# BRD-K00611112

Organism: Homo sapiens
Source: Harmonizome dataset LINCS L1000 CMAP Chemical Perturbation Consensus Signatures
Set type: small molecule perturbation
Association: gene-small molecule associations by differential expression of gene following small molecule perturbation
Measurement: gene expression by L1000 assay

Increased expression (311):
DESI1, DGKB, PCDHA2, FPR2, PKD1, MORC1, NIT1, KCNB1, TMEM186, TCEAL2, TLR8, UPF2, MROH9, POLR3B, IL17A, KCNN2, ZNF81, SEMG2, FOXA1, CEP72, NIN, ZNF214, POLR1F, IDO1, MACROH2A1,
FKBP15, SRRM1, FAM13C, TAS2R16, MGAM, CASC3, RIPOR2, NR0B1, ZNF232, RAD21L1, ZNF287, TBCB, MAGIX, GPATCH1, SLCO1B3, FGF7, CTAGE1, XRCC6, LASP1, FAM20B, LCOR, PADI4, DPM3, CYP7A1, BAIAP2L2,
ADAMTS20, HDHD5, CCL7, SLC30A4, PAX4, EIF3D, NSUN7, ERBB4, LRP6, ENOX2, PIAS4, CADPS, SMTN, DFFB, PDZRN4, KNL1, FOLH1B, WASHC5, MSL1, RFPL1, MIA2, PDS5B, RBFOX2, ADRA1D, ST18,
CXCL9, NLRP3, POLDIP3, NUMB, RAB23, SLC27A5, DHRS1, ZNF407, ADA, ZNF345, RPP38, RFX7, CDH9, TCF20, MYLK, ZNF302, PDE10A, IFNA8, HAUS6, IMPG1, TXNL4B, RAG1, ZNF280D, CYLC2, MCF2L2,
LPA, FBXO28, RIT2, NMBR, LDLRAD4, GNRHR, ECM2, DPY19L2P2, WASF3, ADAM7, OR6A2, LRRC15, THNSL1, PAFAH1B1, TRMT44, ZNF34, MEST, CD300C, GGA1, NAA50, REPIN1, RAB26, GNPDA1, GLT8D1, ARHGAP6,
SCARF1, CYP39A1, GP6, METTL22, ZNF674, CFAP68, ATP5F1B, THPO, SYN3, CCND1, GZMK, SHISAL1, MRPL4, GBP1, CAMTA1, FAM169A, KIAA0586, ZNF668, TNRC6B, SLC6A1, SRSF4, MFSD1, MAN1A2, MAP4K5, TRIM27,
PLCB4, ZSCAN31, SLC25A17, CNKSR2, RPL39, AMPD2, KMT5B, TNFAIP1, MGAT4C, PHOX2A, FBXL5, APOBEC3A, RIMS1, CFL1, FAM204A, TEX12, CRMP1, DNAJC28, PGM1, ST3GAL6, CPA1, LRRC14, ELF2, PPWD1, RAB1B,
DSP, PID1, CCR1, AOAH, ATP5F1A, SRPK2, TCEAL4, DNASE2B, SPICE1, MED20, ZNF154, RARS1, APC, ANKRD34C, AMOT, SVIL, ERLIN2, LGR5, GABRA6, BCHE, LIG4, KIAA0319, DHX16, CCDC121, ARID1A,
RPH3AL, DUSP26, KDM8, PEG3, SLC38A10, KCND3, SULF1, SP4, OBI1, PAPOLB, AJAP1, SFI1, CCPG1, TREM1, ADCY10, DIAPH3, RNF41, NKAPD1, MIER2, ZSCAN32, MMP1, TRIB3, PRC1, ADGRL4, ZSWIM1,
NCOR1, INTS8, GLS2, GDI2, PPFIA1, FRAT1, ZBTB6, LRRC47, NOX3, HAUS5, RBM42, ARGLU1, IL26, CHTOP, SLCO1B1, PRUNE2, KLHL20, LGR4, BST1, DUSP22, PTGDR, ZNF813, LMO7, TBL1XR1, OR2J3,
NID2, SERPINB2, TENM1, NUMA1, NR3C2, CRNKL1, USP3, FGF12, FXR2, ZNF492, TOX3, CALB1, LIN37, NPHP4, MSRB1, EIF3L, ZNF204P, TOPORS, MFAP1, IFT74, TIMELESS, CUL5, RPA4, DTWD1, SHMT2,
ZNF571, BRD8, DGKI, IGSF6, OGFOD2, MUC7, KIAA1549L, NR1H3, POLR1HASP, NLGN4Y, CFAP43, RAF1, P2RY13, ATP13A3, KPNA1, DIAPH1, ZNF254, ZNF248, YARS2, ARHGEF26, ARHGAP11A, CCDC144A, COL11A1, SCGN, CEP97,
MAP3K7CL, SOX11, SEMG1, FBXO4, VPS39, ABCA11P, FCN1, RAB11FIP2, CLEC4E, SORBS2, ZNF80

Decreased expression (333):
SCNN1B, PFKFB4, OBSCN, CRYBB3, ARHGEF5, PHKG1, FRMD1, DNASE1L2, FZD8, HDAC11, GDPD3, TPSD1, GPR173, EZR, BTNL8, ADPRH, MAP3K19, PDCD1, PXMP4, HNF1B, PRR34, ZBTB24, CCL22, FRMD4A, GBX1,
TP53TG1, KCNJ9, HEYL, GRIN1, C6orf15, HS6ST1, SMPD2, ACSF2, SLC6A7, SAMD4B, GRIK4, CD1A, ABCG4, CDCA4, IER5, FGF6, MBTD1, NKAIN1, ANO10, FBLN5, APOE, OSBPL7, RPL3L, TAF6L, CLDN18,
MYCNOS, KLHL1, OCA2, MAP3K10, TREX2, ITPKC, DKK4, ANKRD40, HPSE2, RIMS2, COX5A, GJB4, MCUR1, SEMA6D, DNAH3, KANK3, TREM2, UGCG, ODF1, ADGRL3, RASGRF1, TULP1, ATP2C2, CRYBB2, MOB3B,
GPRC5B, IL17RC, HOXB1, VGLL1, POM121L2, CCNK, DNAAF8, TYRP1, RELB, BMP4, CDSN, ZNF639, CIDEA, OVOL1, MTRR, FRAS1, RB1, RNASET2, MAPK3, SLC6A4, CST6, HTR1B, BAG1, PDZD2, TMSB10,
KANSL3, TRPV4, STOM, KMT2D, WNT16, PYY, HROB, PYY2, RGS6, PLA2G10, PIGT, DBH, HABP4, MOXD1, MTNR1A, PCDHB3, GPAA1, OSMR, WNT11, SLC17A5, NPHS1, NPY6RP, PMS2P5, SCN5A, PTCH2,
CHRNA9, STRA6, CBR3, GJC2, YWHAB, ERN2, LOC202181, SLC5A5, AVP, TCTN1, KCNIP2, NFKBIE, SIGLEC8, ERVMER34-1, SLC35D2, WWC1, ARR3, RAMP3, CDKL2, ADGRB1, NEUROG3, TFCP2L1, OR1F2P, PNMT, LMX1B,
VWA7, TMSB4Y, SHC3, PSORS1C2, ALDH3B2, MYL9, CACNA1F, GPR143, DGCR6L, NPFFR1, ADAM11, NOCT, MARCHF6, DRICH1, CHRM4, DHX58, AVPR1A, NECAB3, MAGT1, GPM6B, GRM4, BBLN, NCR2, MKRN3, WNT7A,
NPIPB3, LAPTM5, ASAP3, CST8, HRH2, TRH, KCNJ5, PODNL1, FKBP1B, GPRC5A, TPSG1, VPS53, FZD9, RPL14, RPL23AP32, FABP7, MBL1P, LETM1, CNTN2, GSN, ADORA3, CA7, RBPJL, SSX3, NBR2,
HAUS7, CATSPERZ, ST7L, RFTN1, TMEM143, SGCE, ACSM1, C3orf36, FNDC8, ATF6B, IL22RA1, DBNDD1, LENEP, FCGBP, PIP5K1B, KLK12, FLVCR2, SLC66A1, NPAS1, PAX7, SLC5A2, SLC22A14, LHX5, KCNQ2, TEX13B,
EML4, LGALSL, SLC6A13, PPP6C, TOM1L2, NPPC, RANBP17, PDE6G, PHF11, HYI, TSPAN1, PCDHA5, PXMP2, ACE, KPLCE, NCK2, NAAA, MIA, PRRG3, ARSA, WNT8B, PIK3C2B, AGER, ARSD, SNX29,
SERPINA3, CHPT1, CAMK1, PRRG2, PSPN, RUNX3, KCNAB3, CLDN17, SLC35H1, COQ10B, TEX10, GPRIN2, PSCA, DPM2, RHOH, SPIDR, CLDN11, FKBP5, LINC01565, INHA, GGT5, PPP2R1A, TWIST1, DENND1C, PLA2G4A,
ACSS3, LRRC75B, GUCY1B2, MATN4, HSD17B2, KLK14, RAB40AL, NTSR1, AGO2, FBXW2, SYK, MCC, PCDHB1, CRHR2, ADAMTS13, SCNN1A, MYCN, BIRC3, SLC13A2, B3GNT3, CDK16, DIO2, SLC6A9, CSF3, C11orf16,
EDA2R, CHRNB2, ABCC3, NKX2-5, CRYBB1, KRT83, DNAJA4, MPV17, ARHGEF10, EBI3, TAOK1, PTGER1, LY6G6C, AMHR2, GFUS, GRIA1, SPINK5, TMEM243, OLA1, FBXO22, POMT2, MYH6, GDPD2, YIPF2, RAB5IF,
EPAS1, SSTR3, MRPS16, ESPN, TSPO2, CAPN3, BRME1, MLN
========================================
* What you need to do
Nothing outside this range should appear: the lines from the start of the listing through the line with "Association: gene-small molecule", each reproduced exactly, both ends included.

* Written reply
# BRD-K00611112

Organism: Homo sapiens
Source: Harmonizome dataset LINCS L1000 CMAP Chemical Perturbation Consensus Signatures
Set type: small molecule perturbation
Association: gene-small molecule associations by differential expression of gene following small molecule perturbation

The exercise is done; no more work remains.